* WHAT IS NEEDED *
Repeat exactly the lines below that lie between the line with "Regulator type: Transcription factor" and the line with "- glnA. Sites: TGCACCAAGATTGTGCG", counting both of those lines as part of the answer.
_ _ _ _ _
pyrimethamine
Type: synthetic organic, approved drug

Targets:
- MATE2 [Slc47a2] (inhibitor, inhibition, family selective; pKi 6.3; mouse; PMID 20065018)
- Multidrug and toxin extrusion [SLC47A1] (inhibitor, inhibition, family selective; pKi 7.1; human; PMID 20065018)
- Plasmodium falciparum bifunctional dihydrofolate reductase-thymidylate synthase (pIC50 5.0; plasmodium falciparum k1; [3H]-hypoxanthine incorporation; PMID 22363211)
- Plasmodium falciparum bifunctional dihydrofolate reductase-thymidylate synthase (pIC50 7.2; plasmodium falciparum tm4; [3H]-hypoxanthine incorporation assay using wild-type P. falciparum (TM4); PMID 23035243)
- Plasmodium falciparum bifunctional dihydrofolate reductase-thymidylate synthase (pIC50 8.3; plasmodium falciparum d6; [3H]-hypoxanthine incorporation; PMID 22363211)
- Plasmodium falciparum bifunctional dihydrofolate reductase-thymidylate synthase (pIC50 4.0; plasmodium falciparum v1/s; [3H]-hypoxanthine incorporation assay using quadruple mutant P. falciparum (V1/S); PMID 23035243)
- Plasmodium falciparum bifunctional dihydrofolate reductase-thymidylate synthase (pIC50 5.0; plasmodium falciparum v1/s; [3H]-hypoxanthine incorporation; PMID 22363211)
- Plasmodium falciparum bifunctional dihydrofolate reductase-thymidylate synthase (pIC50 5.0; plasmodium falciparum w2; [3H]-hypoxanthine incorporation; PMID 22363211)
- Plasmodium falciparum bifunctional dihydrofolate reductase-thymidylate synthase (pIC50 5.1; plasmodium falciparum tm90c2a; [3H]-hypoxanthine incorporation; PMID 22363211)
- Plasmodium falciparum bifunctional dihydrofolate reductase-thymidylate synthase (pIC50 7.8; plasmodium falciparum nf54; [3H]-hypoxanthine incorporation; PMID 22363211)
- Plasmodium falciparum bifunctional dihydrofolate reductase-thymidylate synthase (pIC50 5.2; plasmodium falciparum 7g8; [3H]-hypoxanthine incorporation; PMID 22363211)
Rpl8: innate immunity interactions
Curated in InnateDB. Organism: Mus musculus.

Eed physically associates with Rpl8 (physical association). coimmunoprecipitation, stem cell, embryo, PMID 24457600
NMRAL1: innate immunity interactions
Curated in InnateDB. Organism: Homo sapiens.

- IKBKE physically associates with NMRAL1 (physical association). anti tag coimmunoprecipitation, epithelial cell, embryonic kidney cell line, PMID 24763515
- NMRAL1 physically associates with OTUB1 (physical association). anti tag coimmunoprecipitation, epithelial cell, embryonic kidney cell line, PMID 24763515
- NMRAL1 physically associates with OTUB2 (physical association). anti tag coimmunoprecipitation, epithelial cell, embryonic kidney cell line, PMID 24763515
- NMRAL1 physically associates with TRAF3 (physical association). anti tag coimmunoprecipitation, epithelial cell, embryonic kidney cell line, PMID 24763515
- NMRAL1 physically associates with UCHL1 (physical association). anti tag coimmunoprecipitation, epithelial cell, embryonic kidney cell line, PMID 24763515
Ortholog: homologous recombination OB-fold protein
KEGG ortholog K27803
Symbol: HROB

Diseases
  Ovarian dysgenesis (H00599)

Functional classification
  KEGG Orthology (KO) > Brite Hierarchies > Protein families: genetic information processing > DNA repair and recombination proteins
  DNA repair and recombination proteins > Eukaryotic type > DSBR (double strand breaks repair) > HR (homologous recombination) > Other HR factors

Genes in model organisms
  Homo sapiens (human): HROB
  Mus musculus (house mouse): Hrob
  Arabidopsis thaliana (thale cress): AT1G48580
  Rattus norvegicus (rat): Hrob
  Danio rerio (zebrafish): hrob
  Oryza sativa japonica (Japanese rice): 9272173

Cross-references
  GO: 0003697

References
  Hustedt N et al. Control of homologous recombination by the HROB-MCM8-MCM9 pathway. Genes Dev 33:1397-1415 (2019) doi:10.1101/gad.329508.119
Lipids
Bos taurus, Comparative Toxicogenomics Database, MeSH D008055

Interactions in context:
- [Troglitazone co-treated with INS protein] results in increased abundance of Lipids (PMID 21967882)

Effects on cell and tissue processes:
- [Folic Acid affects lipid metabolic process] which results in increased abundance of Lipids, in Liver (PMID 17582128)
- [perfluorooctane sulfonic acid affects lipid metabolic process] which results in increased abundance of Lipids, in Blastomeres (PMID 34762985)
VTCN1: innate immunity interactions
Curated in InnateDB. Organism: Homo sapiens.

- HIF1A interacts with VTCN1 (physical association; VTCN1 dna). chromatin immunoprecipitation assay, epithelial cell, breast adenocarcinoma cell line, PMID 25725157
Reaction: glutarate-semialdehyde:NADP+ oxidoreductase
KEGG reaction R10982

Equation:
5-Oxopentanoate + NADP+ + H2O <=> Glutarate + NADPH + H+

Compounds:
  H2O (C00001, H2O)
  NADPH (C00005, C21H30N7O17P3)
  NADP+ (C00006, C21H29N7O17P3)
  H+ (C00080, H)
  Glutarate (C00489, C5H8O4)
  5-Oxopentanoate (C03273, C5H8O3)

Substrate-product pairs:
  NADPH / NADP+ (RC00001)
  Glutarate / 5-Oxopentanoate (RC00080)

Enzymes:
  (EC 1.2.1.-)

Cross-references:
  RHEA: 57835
_ _ _ _ _
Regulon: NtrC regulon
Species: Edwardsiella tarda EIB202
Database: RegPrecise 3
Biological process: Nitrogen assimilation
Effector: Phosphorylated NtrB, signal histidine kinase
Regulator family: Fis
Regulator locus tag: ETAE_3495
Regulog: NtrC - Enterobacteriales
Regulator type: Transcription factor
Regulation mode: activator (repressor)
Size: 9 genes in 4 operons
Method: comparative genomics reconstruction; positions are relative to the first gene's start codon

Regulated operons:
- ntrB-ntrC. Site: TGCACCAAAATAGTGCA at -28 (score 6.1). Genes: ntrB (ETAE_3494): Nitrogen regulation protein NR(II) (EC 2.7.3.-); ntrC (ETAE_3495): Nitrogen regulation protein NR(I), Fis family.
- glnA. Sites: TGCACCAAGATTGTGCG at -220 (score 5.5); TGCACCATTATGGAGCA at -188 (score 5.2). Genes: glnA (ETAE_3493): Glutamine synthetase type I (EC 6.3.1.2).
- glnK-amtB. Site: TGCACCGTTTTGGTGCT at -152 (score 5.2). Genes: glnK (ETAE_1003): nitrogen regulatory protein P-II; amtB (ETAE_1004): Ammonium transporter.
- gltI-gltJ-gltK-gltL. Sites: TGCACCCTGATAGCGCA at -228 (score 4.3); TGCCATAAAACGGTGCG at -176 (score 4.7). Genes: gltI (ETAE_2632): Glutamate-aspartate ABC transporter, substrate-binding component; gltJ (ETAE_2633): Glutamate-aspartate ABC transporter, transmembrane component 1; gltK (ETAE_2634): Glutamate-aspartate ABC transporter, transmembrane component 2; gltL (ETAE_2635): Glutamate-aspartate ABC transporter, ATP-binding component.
_ _ _ _ _
* RESULT FOR THIS TASK *
Regulator type: Transcription factor
Regulation mode: activator (repressor)
Size: 9 genes in 4 operons
Method: comparative genomics reconstruction; positions are relative to the first gene's start codon

Regulated operons:
- ntrB-ntrC. Site: TGCACCAAAATAGTGCA at -28 (score 6.1). Genes: ntrB (ETAE_3494): Nitrogen regulation protein NR(II) (EC 2.7.3.-); ntrC (ETAE_3495): Nitrogen regulation protein NR(I), Fis family.
- glnA. Sites: TGCACCAAGATTGTGCG at -220 (score 5.5); TGCACCATTATGGAGCA at -188 (score 5.2). Genes: glnA (ETAE_3493): Glutamine synthetase type I (EC 6.3.1.2).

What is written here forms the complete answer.